Directions for this task:
When you reach the line that contains "ADRM1 interacts with CDC42" in the data below, start reproducing lines exactly, and stop after the line that contains "ADRM1 interacts with ELOC".
****************************************
Relations of Homo sapiens ADRM1 in curated interaction databases, through Pathway Commons

ADRM1 interacts with ACACA (BioGRID) [PMID 35831314]; AHCY (IntAct/BioGRID) [PMID 28877994, 35831314]; AHCYL1 (BioGRID) [PMID 35831314]; AIFM1 (BioGRID) [PMID 35831314]; APP (BioGRID) [PMID 21832049]; ATG16L1 (BioGRID) [PMID 30196744]; ATG3 (BioGRID) [PMID 35831314]; ATP5MK (IntAct) [PMID 16990800]; ATP6V0D2 (BioGRID) [PMID 19818731]; BAG1 (IntAct/BioGRID) [PMID 26186194, 28514442]; BAP1 (BioGRID) [PMID 35446349]; BIRC2 (BioGRID) [PMID 18939944]; BRCA1 (BioGRID) [PMID 26831064]; BRD4 (BioGRID) [PMID 32416067, 35987950]; BUB3 (IntAct) [PMID 16990800]; BZW1 (BioGRID) [PMID 35831314]; CAD (BioGRID) [PMID 35831314]; CARM1 (BioGRID) [PMID 35831314]; CCAR2 (BioGRID) [PMID 35831314]; CCDC43 (BioGRID) [PMID 32278016]; CCDC6 (BioGRID) [PMID 35831314]; CCDC74A (BioGRID) [PMID 33961781]; CCDC74B (IntAct/BioGRID) [PMID 26186194, 28514442, 33961781]; CCDC92 (IntAct/BioGRID) [PMID 26186194, 28514442, 33961781]; CCNF (BioGRID) [PMID 33729478, 36114006].
ADRM1 interacts with CDC42 (BioGRID) [PMID 31478661]; CFTR (IntAct/BioGRID) [PMID 26618866, 36012204]; CHM (BioGRID) [PMID 35831314]; CLTC (BioGRID) [PMID 35831314]; COLGALT1 (BioGRID) [PMID 35831314]; CSDE1 (BioGRID) [PMID 35831314]; CTTN (IntAct) [PMID 28877994]; DCLRE1B (HPRD) [PMID 16990800]; DDB1 (BioGRID) [PMID 35831314]; DDI1 (BioGRID/HPRD) [PMID 18497817, 27114451]; DDI2 (BioGRID) [PMID 27114451]; DHRS9 (HPRD) [PMID 16990800]; DHX15 (BioGRID) [PMID 35831314]; DLD (IntAct/BioGRID) [PMID 29128334]; DNAJA1 (BioGRID) [PMID 35831314]; DUSP4 (IntAct/BioGRID) [PMID 31980649]; DYNC1H1 (BioGRID) [PMID 35831314]; DYNC1I2 (BioGRID) [PMID 35831314]; DYNC1LI1 (BioGRID) [PMID 35831314]; ECPAS (IntAct/BioGRID) [PMID 24811749, 27114451, 35271311]; EEF1A1 (BioGRID) [PMID 27114451]; EGFR (IntAct/BioGRID) [PMID 20029029, 31980649]; EGLN3 (BioGRID) [PMID 26972000]; EIF4G1 (BioGRID) [PMID 35831314]; ELOB (BioGRID) [PMID 35831314].
ADRM1 interacts with ELOC (HPRD) [PMID 16990800]; EP300 (BioGRID) [PMID 33742100]; ESR2 (BioGRID) [PMID 29509190]; FASN (BioGRID) [PMID 35831314]; FBXO43 (BioGRID) [PMID 34645483]; FKBP8 (BioGRID) [PMID 17573772]; FLII (BioGRID) [PMID 35831314]; FST (HPRD) [PMID 12242034]; FZR1 (BioGRID) [PMID 33306668]; GANAB (BioGRID) [PMID 35831314]; GAPVD1 (BioGRID) [PMID 35831314]; GEMIN5 (BioGRID) [PMID 35831314]; GH1 (IntAct) [PMID 17353931]; GOLGA3 (BioGRID) [PMID 35831314]; GOLGA4 (BioGRID) [PMID 35831314]; GRIPAP1 (BioGRID) [PMID 35831314]; GSPT1 (BioGRID) [PMID 35831314]; HDAC1 (BioGRID) [PMID 35831314]; HNRNPF (BioGRID) [PMID 35831314]; HSP90AA1 (BioGRID) [PMID 27114451]; HSP90AB1 (BioGRID) [PMID 27114451]; HSPA1A (BioGRID) [PMID 27114451, 32687490, 35831314]; HSPA1B (BioGRID) [PMID 27114451, 32687490, 35831314]; HSPA2 (BioGRID) [PMID 27114451]; HSPA5 (BioGRID) [PMID 35831314].
ADRM1 interacts with HSPA7 (BioGRID) [PMID 27114451, 32687490, 35831314]; HSPA8 (BioGRID) [PMID 27114451]; HSPA9 (BioGRID) [PMID 35831314]; HSPH1 (BioGRID) [PMID 35831314]; HUWE1 (BioGRID) [PMID 25147182]; IMPDH2 (BioGRID) [PMID 35831314]; INO80E (IntAct) [PMID 18922472]; INS (BioGRID) [PMID 32457219]; INSIG2 (BioGRID) [PMID 19815544]; INSL3 (BioGRID) [PMID 33961781]; IPO5 (BioGRID) [PMID 35831314]; IQGAP1 (BioGRID) [PMID 35831314]; ISG15 (BioGRID) [PMID 34599178]; JUN (IntAct) [PMID 25609649]; KIF5B (BioGRID) [PMID 35831314]; KLC1 (BioGRID) [PMID 35831314]; KLF16 (IntAct/BioGRID) [PMID 35140242]; KLF8 (IntAct/BioGRID) [PMID 35140242]; KTN1 (BioGRID) [PMID 34689164]; LARP1 (BioGRID) [PMID 35831314]; LATS1 (BioGRID) [PMID 35941108]; LMBR1L (BioGRID) [PMID 31073040]; LRBA (BioGRID) [PMID 35831314]; LRPPRC (BioGRID) [PMID 35831314]; LRRK2 (IntAct/BioGRID) [PMID 24947832, 31046837].
ADRM1 interacts with LUC7L2 (BioGRID) [PMID 35831314]; MAP4 (BioGRID) [PMID 35831314]; MAPK6 (IntAct/BioGRID) [PMID 26972000]; MAPT (IntAct) [PMID 35063084]; MCMBP (BioGRID) [PMID 35831314]; MSH6 (HPRD) [PMID 16990800]; MTA2 (BioGRID) [PMID 35831314]; MX1 (BioGRID) [PMID 25447205]; MYH10 (BioGRID) [PMID 35831314]; MYH9 (BioGRID) [PMID 35831314]; MYL12A (BioGRID) [PMID 35831314]; NAP1L1 (HPRD) [PMID 16990800]; NAPA (IntAct/BioGRID) [PMID 28877994, 35831314]; NAPG (IntAct) [PMID 28877994]; NCAPD3 (IntAct) [PMID 29028794]; NCAPG (BioGRID) [PMID 35831314]; NCAPH (BioGRID) [PMID 35831314]; NCBP1 (BioGRID) [PMID 35831314]; NEDD4L (BioGRID) [PMID 35831314]; NFKB1 (BioGRID) [PMID 35831314]; NFRKB (IntAct) [PMID 18922472]; NOS2 (IntAct/DIP) [PMID 20634424]; NRBP1 (BioGRID) [PMID 35831314]; OBSL1 (BioGRID) [PMID 31343991]; PAAF1 (BioGRID) [PMID 26186194, 27114451, 33961781, 35831314].
ADRM1 interacts with PABPC1 (BioGRID) [PMID 35831314]; PARD6B (BioGRID) [PMID 35831314]; PBK (BioGRID) [PMID 35831314]; PDLIM5 (BioGRID) [PMID 35831314]; PELO (HPRD) [PMID 16990800]; PHGDH (IntAct) [PMID 28877994]; PHKA2 (BioGRID) [PMID 27114451]; PHKG2 (BioGRID) [PMID 36736316]; PINK1 (BioGRID) [PMID 31300519]; PIPSL (IntAct/BioGRID) [PMID 26186194, 27114451, 28514442, 33961781]; PLEKHA4 (BioGRID) [PMID 31091453]; PLEKHA7 (IntAct) [PMID 28877994]; PLS3 (BioGRID) [PMID 35831314]; POTEF (BioGRID) [PMID 33961781]; PPP1CB (BioGRID) [PMID 35831314]; PPP1R2P4 (BioGRID) [PMID 22863883]; PPP2CA (BioGRID) [PMID 35831314]; PPP2CB (BioGRID) [PMID 35831314]; PPP2R1A (BioGRID) [PMID 35831314]; PPP2R2A (BioGRID) [PMID 35831314]; PPP6R3 (BioGRID) [PMID 35831314]; PRDX1 (IntAct) [PMID 16990800]; PREP (BioGRID) [PMID 35831314]; PRKAR1A (IntAct/BioGRID) [PMID 31980649]; PRKAR2A (BioGRID) [PMID 35831314].
ADRM1 interacts with PRKCI (BioGRID) [PMID 35831314]; PRKN (BioGRID) [PMID 23503661, 25666615, 35256949, 35987950]; PRMT1 (BioGRID) [PMID 34619150]; PRMT3 (BioGRID) [PMID 35831314]; PRMT5 (BioGRID) [PMID 35831314]; PRPF4 (BioGRID) [PMID 35831314]; PSMA1 (BioGRID) [PMID 24429290, 26344197, 27114451, 34689164, 35831314]; PSMA2 (BioGRID/HPRD) [PMID 16990800, 19193609, 26344197, 27114451, 35831314]; PSMA3 (BioGRID/HPRD) [PMID 16990800, 26344197, 27114451, 35831314]; PSMA4 (BioGRID) [PMID 26344197, 27114451, 35831314]; PSMA5 (BioGRID/HPRD) [PMID 16990800, 26344197, 27114451, 35831314]; PSMA6 (IntAct/BioGRID/HPRD) [PMID 16990800, 19781552, 27114451, 35831314]; PSMA7 (BioGRID/HPRD) [PMID 16990800, 26344197, 27114451, 35831314]; PSMB1 (BioGRID/HPRD) [PMID 16990800, 26344197, 27114451, 35831314]; PSMB2 (BioGRID) [PMID 26344197, 27114451, 35831314]; PSMB3 (BioGRID) [PMID 26344197, 27114451, 35831314]; PSMB4 (BioGRID) [PMID 26344197, 27114451, 35831314]; PSMB5 (BioGRID) [PMID 26344197, 27114451, 32857986, 35831314]; PSMB6 (BioGRID) [PMID 26344197, 27114451, 35831314]; PSMB7 (BioGRID/HPRD) [PMID 16990800, 26344197, 27114451, 35831314]; PSMB8 (BioGRID) [PMID 26344197, 35831314]; PSMC1 (IntAct/BioGRID/HPRD) [PMID 16990800, 22863883, 24811749, 26186194, 26344197, 26496610 and 4 more]; PSMC2 (IntAct/BioGRID/HPRD) [PMID 16990800, 22863883, 24811749, 26186194, 26344197, 27114451 and 3 more]; PSMC3 (IntAct/BioGRID/HPRD) [PMID 16990800, 22863883, 24811749, 26186194, 26344197, 27114451 and 3 more]; PSMC4 (IntAct/BioGRID/HPRD) [PMID 16990800, 22863883, 24811749, 25036637, 26186194, 26344197 and 8 more].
****************************************
Solved problem:
ADRM1 interacts with CDC42 (BioGRID) [PMID 31478661]; CFTR (IntAct/BioGRID) [PMID 26618866, 36012204]; CHM (BioGRID) [PMID 35831314]; CLTC (BioGRID) [PMID 35831314]; COLGALT1 (BioGRID) [PMID 35831314]; CSDE1 (BioGRID) [PMID 35831314]; CTTN (IntAct) [PMID 28877994]; DCLRE1B (HPRD) [PMID 16990800]; DDB1 (BioGRID) [PMID 35831314]; DDI1 (BioGRID/HPRD) [PMID 18497817, 27114451]; DDI2 (BioGRID) [PMID 27114451]; DHRS9 (HPRD) [PMID 16990800]; DHX15 (BioGRID) [PMID 35831314]; DLD (IntAct/BioGRID) [PMID 29128334]; DNAJA1 (BioGRID) [PMID 35831314]; DUSP4 (IntAct/BioGRID) [PMID 31980649]; DYNC1H1 (BioGRID) [PMID 35831314]; DYNC1I2 (BioGRID) [PMID 35831314]; DYNC1LI1 (BioGRID) [PMID 35831314]; ECPAS (IntAct/BioGRID) [PMID 24811749, 27114451, 35271311]; EEF1A1 (BioGRID) [PMID 27114451]; EGFR (IntAct/BioGRID) [PMID 20029029, 31980649]; EGLN3 (BioGRID) [PMID 26972000]; EIF4G1 (BioGRID) [PMID 35831314]; ELOB (BioGRID) [PMID 35831314].
ADRM1 interacts with ELOC (HPRD) [PMID 16990800]; EP300 (BioGRID) [PMID 33742100]; ESR2 (BioGRID) [PMID 29509190]; FASN (BioGRID) [PMID 35831314]; FBXO43 (BioGRID) [PMID 34645483]; FKBP8 (BioGRID) [PMID 17573772]; FLII (BioGRID) [PMID 35831314]; FST (HPRD) [PMID 12242034]; FZR1 (BioGRID) [PMID 33306668]; GANAB (BioGRID) [PMID 35831314]; GAPVD1 (BioGRID) [PMID 35831314]; GEMIN5 (BioGRID) [PMID 35831314]; GH1 (IntAct) [PMID 17353931]; GOLGA3 (BioGRID) [PMID 35831314]; GOLGA4 (BioGRID) [PMID 35831314]; GRIPAP1 (BioGRID) [PMID 35831314]; GSPT1 (BioGRID) [PMID 35831314]; HDAC1 (BioGRID) [PMID 35831314]; HNRNPF (BioGRID) [PMID 35831314]; HSP90AA1 (BioGRID) [PMID 27114451]; HSP90AB1 (BioGRID) [PMID 27114451]; HSPA1A (BioGRID) [PMID 27114451, 32687490, 35831314]; HSPA1B (BioGRID) [PMID 27114451, 32687490, 35831314]; HSPA2 (BioGRID) [PMID 27114451]; HSPA5 (BioGRID) [PMID 35831314].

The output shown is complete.